Kate Bulkley, Media Analyst.

London Live is far from dead

By Kate Bulkley

Broadcast News

Share |

For Broadcast May 08, 2014

Audience share isn’t the only measure of success, says Kate Bulkley

Judging the future of London Live after a month on air is difficult – and some of the criticism of the very-near-zero Barb ratings has been harsh.

The media stable that gave birth to London Live owns the London Evening Standard, the i and The Independent, and is used to being told its decisions are idiotic and then proving everyone wrong. The ES becoming a free newspaper? It would be the end of the publication, for sure. Not so, the ES is more successful now in terms of readership and advertising revenue than it has been for years.

The i as a “snackable” version of its sister newspaper The Independent? Sheer folly; just asking for cannibalisation. In fact, they discovered that people want different papers for different occasions.

London Live chief executive and ES and The Independent managing director Andrew Mullins has a track record of defeating the doubters. Crucially, he sees his new TV channel as part of “a blended model” of media, in which all the elements feed each other.

That idea is not without merit. London Live is a linear channel but also an in-house video content creator for the ES and Independent websites. A London

Live news clip about the death of Peaches Geldof was the Independent website’s second most searched-for clip all day, with more than 20,000 views. Mullins compares that with the linear channel’s 3,000 viewers per week (according to Barb) and likes what he sees.

London Live is also focusing on growing through social media – soon, seven of the channel’s 65 fulltime staff will be dedicated to clipping and socialising the channel. A show called Drag Queens Of London, made by The Connected Set, was the number one trending topic on Twitter during its airing. And then there are the YouTube programme-makers such as The T-Boy Show producer DntJealousMe, which has 117,000 subscribers and 218 million views on YouTube.

Plus, some advertisers like the engaged and youthful audience and the multiplatform approach – Mullins is set to announce a sizeable sponsor for its Fresh One-created Food Junkies series.

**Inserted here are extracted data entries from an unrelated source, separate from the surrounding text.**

Organism: Manihot esculenta
Source: MapMan bin assignment (MapMan store resource 540)

Genes assigned to this bin (4):
- LOC110609604 (CLP protease regulatory subunit CLPX1, mitochondrial)
- LOC110624921 (CLP protease regulatory subunit CLPX2, mitochondrial)
- LOC110602208 (CLP protease regulatory subunit CLPX1, mitochondrial)
- LOC110605112 (CLP protease regulatory subunit CLPX3, mitochondrial)

MapMan bin: Protein homeostasis > proteolysis > serine-type peptidase activities > mitochondrion Clp-type protease complex > unfoldase component ClpX
Identifier: 19.4.2.8.2
Parent terms: is a Protein homeostasis > proteolysis > serine-type peptidase activities > mitochondrion Clp-type protease complex
A KEGG organism pathway
Organism: Vibrio sabulosilitoris MAO6
Only part of this genome's gene assignments is listed here.

## Reactions
  N-Acetyl-L-glutamate => N-Acetyl-L-glutamate 5-phosphate. ATP + N-Acetyl-L-glutamate <=> ADP + N-Acetyl-L-glutamate 5-phosphate (R02649, EC 2.7.2.8). Catalysed by acetylglutamate kinase: argB (MAO6_06210).
  N-Acetyl-L-glutamate 5-phosphate => N-Acetyl-L-glutamate 5-semialdehyde. N-Acetyl-L-glutamate 5-semialdehyde + Orthophosphate + NADP+ <=> N-Acetyl-L-glutamate 5-phosphate + NADPH + H+ (R03443, EC 1.2.1.38). Catalysed by N-acetyl-gamma-glutamyl-phosphate reductase: argC (MAO6_06200).
  L-Glutamine => Carbamoyl phosphate. 2 ATP + L-Glutamine + HCO3- + H2O <=> 2 ADP + Orthophosphate + L-Glutamate + Carbamoyl phosphate (R00575, EC 6.3.5.5). Catalysed by carbamoyl-phosphate synthase small subunit: carA (MAO6_29380).
  L-Arginine <=> L-Citrulline. L-Arginine + H2O <=> L-Citrulline + Ammonia (R00552, EC 3.5.3.6). Catalysed by arginine deiminase: arcA_1 (MAO6_07740).
  L-Glutamine => Ammonia. L-Glutamine + H2O <=> L-Glutamate + Ammonia (R00256, EC 6.3.5.5). Catalysed by carbamoyl-phosphate synthase small subunit: carA.
  Urea => Ammonia + HCO3-. Urea + 2 H2O <=> HCO3- + 2 Ammonia (R13420, EC 3.5.1.5). Catalysed by urease subunit alpha: ureC (MAO6_10200).

This pathway is Arginine biosynthesis - Vibrio sabulosilitoris MAO6.
KEGG pathway vsb00220
Class: Metabolism > Amino acid metabolism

London Live also has a great EPG number (8 on Freeview) and its own research suggests 43% of its targeted 16 to 34 year-old audience don’t even know the channel exists. There’s still plenty of potential.

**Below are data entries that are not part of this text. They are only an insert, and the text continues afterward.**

Cell Envelope Biosynthesis in Catenovulum maritimum Q1
Subsystem of EMBL GEMs Catenovulum maritimum Q1, a genome-scale metabolic model of Catenovulum maritimum Q1. It holds 105 reactions and 42 genes.
The model file names no subsystems; reactions are grouped by the subsystem or pathway that their identifiers have in BiGG, VMH, KEGG or MetaCyc.

reaction | equation | compartment | EC | gene rule | PMID
3-oxoacyl-[acyl-carrier-protein] reductase (n-C4:0) | Acetoacetyl-ACP + H+ + NADPH ⇌ (3R)-3-Hydroxyacyl-[acyl-carrier protein] + NADP+ | cytosol | 1.1.1.100 | WP_048691417.1 or WP_048693261.1 or WP_048695822.1 | -
3-hydroxyacyl-[acyl-carrier-protein] dehydratase (n-C4:0) | (3R)-3-Hydroxyacyl-[acyl-carrier protein] → But-2-enoyl-[acyl-carrier protein] + H2O | cytosol | 4.2.1.58 | WP_048691697.1 or WP_078061943.1 | -
Enoyl-[acyl-carrier-protein] reductase (NADPH) (n-C4:0) | But-2-enoyl-[acyl-carrier protein] + H+ + NADPH → Butyryl-ACP (n-C4:0ACP) + NADP+ | cytosol | 2.3.1.86 | - | -
3-oxoacyl-[acyl-carrier-protein] synthase (n-C6:0) | Butyryl-ACP (n-C4:0ACP) + H+ + Malonyl-[acyl-carrier protein] → 3-Oxohexanoyl-[acyl-carrier protein] + Acyl carrier protein + CO2 | cytosol | 2.3.1.86 | WP_048692225.1 or WP_077066559.1 | -
3-oxoacyl-[acyl-carrier-protein] reductase (n-C6:0) | 3-Oxohexanoyl-[acyl-carrier protein] + H+ + NADPH ⇌ (R)-3-Hydroxyhexanoyl-[acyl-carrier protein] + NADP+ | cytosol | 2.3.1.86 | WP_048691417.1 or WP_048693261.1 or WP_048695822.1 | -
3-hydroxyacyl-[acyl-carrier-protein] dehydratase (n-C6:0) | (R)-3-Hydroxyhexanoyl-[acyl-carrier protein] → H2O + Trans-Hex-2-enoyl-[acyl-carrier protein] | cytosol | 4.2.1.59 | WP_048691697.1 or WP_078061943.1 | -
Enoyl-[acyl-carrier-protein] reductase (NADH) (n-C6:0) | H+ + NADH + Trans-Hex-2-enoyl-[acyl-carrier protein] → Hexanoyl-ACP (n-C6:0ACP) + NAD+ | cytosol | 2.3.1.- | - | -
3-oxoacyl-[acyl-carrier-protein] synthase (n-C8:0) | H+ + Hexanoyl-ACP (n-C6:0ACP) + Malonyl-[acyl-carrier protein] → 3-Oxooctanoyl-[acyl-carrier protein] + Acyl carrier protein + CO2 | cytosol | 2.3.1.86 | WP_048692225.1 or WP_077066559.1 | -
3-oxoacyl-[acyl-carrier-protein] reductase (n-C8:0) | 3-Oxooctanoyl-[acyl-carrier protein] + H+ + NADPH ⇌ (R)-3-Hydroxyoctanoyl-[acyl-carrier protein] + NADP+ | cytosol | 2.3.1.86 | WP_048691417.1 or WP_048693261.1 or WP_048695822.1 | -
3-hydroxyacyl-[acyl-carrier-protein] dehydratase (n-C8:0) | (R)-3-Hydroxyoctanoyl-[acyl-carrier protein] → H2O + Trans-Oct-2-enoyl-[acyl-carrier protein] | cytosol | 4.2.1.59 | WP_048691697.1 or WP_078061943.1 | -
Enoyl-[acyl-carrier-protein] reductase (NADH) (n-C8:0) | H+ + NADH + Trans-Oct-2-enoyl-[acyl-carrier protein] → NAD+ + Octanoyl-ACP (n-C8:0ACP) | cytosol | 2.3.1.- | - | -
3-oxoacyl-[acyl-carrier-protein] synthase (n-C10:0) | H+ + Malonyl-[acyl-carrier protein] + Octanoyl-ACP (n-C8:0ACP) → 3-Oxodecanoyl-[acyl-carrier protein] + Acyl carrier protein + CO2 | cytosol | 2.3.1.86 | WP_048692225.1 or WP_077066559.1 | -
3-oxoacyl-[acyl-carrier-protein] reductase (n-C10:0) | 3-Oxodecanoyl-[acyl-carrier protein] + H+ + NADPH ⇌ (R)-3-Hydroxydecanoyl-[acyl-carrier protein] + NADP+ | cytosol | 2.3.1.86 | WP_048691417.1 or WP_048693261.1 or WP_048695822.1 | -
3-hydroxyacyl-[acyl-carrier-protein] dehydratase (n-C10:0) | (R)-3-Hydroxydecanoyl-[acyl-carrier protein] → H2O + Trans-Dec-2-enoyl-[acyl-carrier protein] | cytosol | 4.2.1.59 | WP_048691697.1 or WP_078061943.1 | -
Trans-2-decenoyl-ACP isomerase | Trans-Dec-2-enoyl-[acyl-carrier protein] ⇌ Cis-dec-3-enoyl-[acyl-carrier protein] (n-C10:1) | cytosol | - | WP_078061943.1 | -
3-oxoacyl-[acyl-carrier-protein] synthase (n-C12:1) | Cis-dec-3-enoyl-[acyl-carrier protein] (n-C10:1) + H+ + Malonyl-[acyl-carrier protein] → 3-oxo-cis-dodec-5-enoyl-[acyl-carrier protein] + Acyl carrier protein + CO2 | cytosol | 2.3.1.41 | WP_048692225.1 | -
3-oxoacyl-[acyl-carrier-protein] reductase (n-C12:1) | 3-oxo-cis-dodec-5-enoyl-[acyl-carrier protein] + H+ + NADPH → (R)-3-hydroxy-cis-dodec-5-enoyl-[acyl-carrier protein] + NADP+ | cytosol | 1.1.1.100 | WP_048691417.1 or WP_048693261.1 or WP_048695822.1 | -
3-hydroxyacyl-[acyl-carrier-protein] dehydratase (n-C12:1) | (R)-3-hydroxy-cis-dodec-5-enoyl-[acyl-carrier protein] → H2O + Trans-3-cis-5-dodecenoyl-[acyl-carrier protein] | cytosol | 4.2.1.61 | WP_048691697.1 or WP_078061943.1 | -
Enoyl-[acyl-carrier-protein] reductase (NADH) (n-C12:1) | H+ + NADH + Trans-3-cis-5-dodecenoyl-[acyl-carrier protein] → Cis-dodec-5-enoyl-[acyl-carrier protein] (n-C12:1) + NAD+ | cytosol | 1.3.1.9 | - | -
3-oxoacyl-[acyl-carrier-protein] synthase (n-C14:1) | Cis-dodec-5-enoyl-[acyl-carrier protein] (n-C12:1) + H+ + Malonyl-[acyl-carrier protein] → 3-oxo-cis-myristol-7-eoyl-[acyl-carrier protein] + Acyl carrier protein + CO2 | cytosol | 2.3.1.41 | WP_048692225.1 | -
3-oxoacyl-[acyl-carrier-protein] reductase (n-C14:1) | 3-oxo-cis-myristol-7-eoyl-[acyl-carrier protein] + H+ + NADPH → (R)-3-hydroxy-cis-myristol-7-eoyl-[acyl-carrier protein] + NADP+ | cytosol | 1.1.1.100 | WP_048691417.1 or WP_048693261.1 or WP_048695822.1 | -
3-hydroxyacyl-[acyl-carrier-protein] dehydratase (n-C14:1) | (R)-3-hydroxy-cis-myristol-7-eoyl-[acyl-carrier protein] → H2O + Trans-3-cis-7-myristoleoyl-[acyl-carrier protein] | cytosol | 4.2.1.61 | WP_048691697.1 or WP_078061943.1 | -
Enoyl-[acyl-carrier-protein] reductase (NADH) (n-C14:1) | H+ + NADH + Trans-3-cis-7-myristoleoyl-[acyl-carrier protein] → NAD+ + Cis-tetradec-7-enoyl-[acyl-carrier protein] (n-C14:1) | cytosol | 1.3.1.9 | - | -
3-oxoacyl-[acyl-carrier-protein] synthase (n-C16:1) | H+ + Malonyl-[acyl-carrier protein] + Cis-tetradec-7-enoyl-[acyl-carrier protein] (n-C14:1) → 3-oxo-cis-palm-9-eoyl-[acyl-carrier protein] + Acyl carrier protein + CO2 | cytosol | 2.3.1.41 | WP_048692225.1 | -
3-oxoacyl-[acyl-carrier-protein] reductase (n-C16:1) | 3-oxo-cis-palm-9-eoyl-[acyl-carrier protein] + H+ + NADPH → (R)-3-hydroxy-cis-palm-9-eoyl-[acyl-carrier protein] + NADP+ | cytosol | 1.1.1.100 | WP_048691417.1 or WP_048693261.1 or WP_048695822.1 | -
3-hydroxyacyl-[acyl-carrier-protein] dehydratase (n-C16:1) | (R)-3-hydroxy-cis-palm-9-eoyl-[acyl-carrier protein] → H2O + Trans-3-cis-9-palmitoleoyl-[acyl-carrier protein] | cytosol | 4.2.1.61 | WP_048691697.1 or WP_078061943.1 | -
Enoyl-[acyl-carrier-protein] reductase (NADH) (n-C16:1) | H+ + NADH + Trans-3-cis-9-palmitoleoyl-[acyl-carrier protein] → Cis-hexadec-9-enoyl-[acyl-carrier protein] (n-C16:1) + NAD+ | cytosol | 1.3.1.9 | - | -
3-oxoacyl-[acyl-carrier-protein] synthase (n-C18:1) | H+ + Cis-hexadec-9-enoyl-[acyl-carrier protein] (n-C16:1) + Malonyl-[acyl-carrier protein] → 3-oxo-cis-vacc-11-enoyl-[acyl-carrier protein] + Acyl carrier protein + CO2 | cytosol | 2.3.1.179 | WP_048692225.1 or WP_077066559.1 | -
3-oxoacyl-[acyl-carrier-protein] reductase (n-C18:1) | 3-oxo-cis-vacc-11-enoyl-[acyl-carrier protein] + H+ + NADPH → (R)-3-hydroxy-cis-vacc-11-enoyl-[acyl-carrier protein] + NADP+ | cytosol | 1.1.1.100 | WP_048691417.1 or WP_048693261.1 or WP_048695822.1 | -
3-hydroxyacyl-[acyl-carrier-protein] dehydratase (n-C18:1) | (R)-3-hydroxy-cis-vacc-11-enoyl-[acyl-carrier protein] → H2O + Trans-3-cis-11-vacceoyl-[acyl-carrier protein] | cytosol | 4.2.1.61 | WP_048691697.1 or WP_078061943.1 | -
Enoyl-[acyl-carrier-protein] reductase (NADH) (n-C18:1) | H+ + NADH + Trans-3-cis-11-vacceoyl-[acyl-carrier protein] → NAD+ + Cis-octadec-11-enoyl-[acyl-carrier protein] (n-C18:1) | cytosol | 1.3.1.9 | - | -
Acyl-[acyl-carrier-protein] synthetase (n-C14:0) | Acyl carrier protein + ATP + Tetradecanoate (n-C14:0) → AMP + Myristoyl-ACP (n-C14:0ACP) + Diphosphate | cytosol | 6.2.1.20 | WP_048690818.1 | -
3-oxoacyl-[acyl-carrier-protein] synthase (n-C16:0) | H+ + Malonyl-[acyl-carrier protein] + Myristoyl-ACP (n-C14:0ACP) → 3-Oxohexadecanoyl-[acyl-carrier protein] + Acyl carrier protein + CO2 | cytosol | 2.3.1.86 | WP_048692225.1 or WP_077066559.1 | -
3-oxoacyl-[acyl-carrier-protein] reductase (n-C16:0) | 3-Oxohexadecanoyl-[acyl-carrier protein] + H+ + NADPH ⇌ R-3-hydroxypalmitoyl-[acyl-carrier protein] + NADP+ | cytosol | 2.3.1.86 | WP_048691417.1 or WP_048693261.1 or WP_048695822.1 | -
3-hydroxyacyl-[acyl-carrier-protein] dehydratase (n-C16:0) | R-3-hydroxypalmitoyl-[acyl-carrier protein] → H2O + Trans-Hexadec-2-enoyl-[acyl-carrier protein] | cytosol | 4.2.1.59 | WP_048691697.1 or WP_078061943.1 | -
Enoyl-[acyl-carrier-protein] reductase (NADH) (n-C16:0) | H+ + NADH + Trans-Hexadec-2-enoyl-[acyl-carrier protein] → NAD+ + Palmitoyl-ACP (n-C16:0ACP) | cytosol | 1.3.1.9 | - | -
3-oxoacyl-[acyl-carrier-protein] synthase (n-C18:0) | H+ + Malonyl-[acyl-carrier protein] + Palmitoyl-ACP (n-C16:0ACP) → 3-Oxooctadecanoyl-[acyl-carrier protein] + Acyl carrier protein + CO2 | cytosol | 2.3.1.41 | WP_048692225.1 or WP_077066559.1 | -
3-oxoacyl-[acyl-carrier-protein] reductase (n-C18:0) | 3-Oxooctadecanoyl-[acyl-carrier protein] + H+ + NADPH ⇌ (R)-3-Hydroxyoctadecanoyl-[acyl-carrier protein] + NADP+ | cytosol | 1.1.1.100 | WP_048691417.1 or WP_048693261.1 or WP_048695822.1 | -
3-hydroxyacyl-[acyl-carrier-protein] dehydratase (n-C18:0) | (R)-3-Hydroxyoctadecanoyl-[acyl-carrier protein] → H2O + Trans-octadec-2-enoyl-[acyl-carrier protein] | cytosol | 4.2.1.61 | WP_048691697.1 or WP_078061943.1 | -
Enoyl-[acyl-carrier-protein] reductase (NADH) (n-C18:0) | H+ + NADH + Trans-octadec-2-enoyl-[acyl-carrier protein] → NAD+ + Octadecanoyl-ACP (n-C18:0ACP) | cytosol | 1.3.1.9 | - | -
Acyl-[acyl-carrier-protein] synthetase  (n-C14:1) | Acyl carrier protein + ATP + Tetradecenoate (n-C14:1) → AMP + Diphosphate + Cis-tetradec-7-enoyl-[acyl-carrier protein] (n-C14:1) | cytosol | 6.2.1.20 | WP_048690818.1 | -
Acyl-[acyl-carrier-protein] synthetase  (n-C16:0) | Acyl carrier protein + ATP + Hexadecanoate (n-C16:0) → AMP + Palmitoyl-ACP (n-C16:0ACP) + Diphosphate | cytosol | 6.2.1.20 | WP_048690818.1 | -
Acyl-[acyl-carrier-protein] synthetase  (n-C16:1) | Acyl carrier protein + ATP + Hexadecenoate (n-C16:1) → AMP + Cis-hexadec-9-enoyl-[acyl-carrier protein] (n-C16:1) + Diphosphate | cytosol | - | WP_048690818.1 | -
Acyl-[acyl-carrier-protein] synthetase  (n-C18:1) | Acyl carrier protein + ATP + Octadecenoate (n-C18:1) → AMP + Cis-octadec-11-enoyl-[acyl-carrier protein] (n-C18:1) + Diphosphate | cytosol | - | WP_048690818.1 | -
Acyl-[acyl-carrier-protein] synthetase  (n-C18:0) | Acyl carrier protein + ATP + Octadecanoate (n-C18:0) → AMP + Octadecanoyl-ACP (n-C18:0ACP) + Diphosphate | cytosol | 6.2.1.20 | WP_048690818.1 | -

Okay, there are a few worries – the ES, Independent and London Live brands do not target the same demographic; trying to grow a young TV audience with two newspapers whose main readers are over 35 will be tough. Also, it’s risky to launch a linear channel to a demographic already catered for by the likes of E4, ITV2 and the soon-to-be-non-linear BBC3.

London Live knows it will have to create more and better monetisation opportunities, including better Barb figures. But Channel 5’s estimated £350m in annual revenues was based not only on its 6% audience share but also on its success in cross-selling with Richard Desmond’s print titles.

So, good luck to London Live. Any media that is locally focused with a high level of news content deserves more than simply being beaten about the head for low Barb numbers in its early days. It’s a bit too soon to declare London Live dead.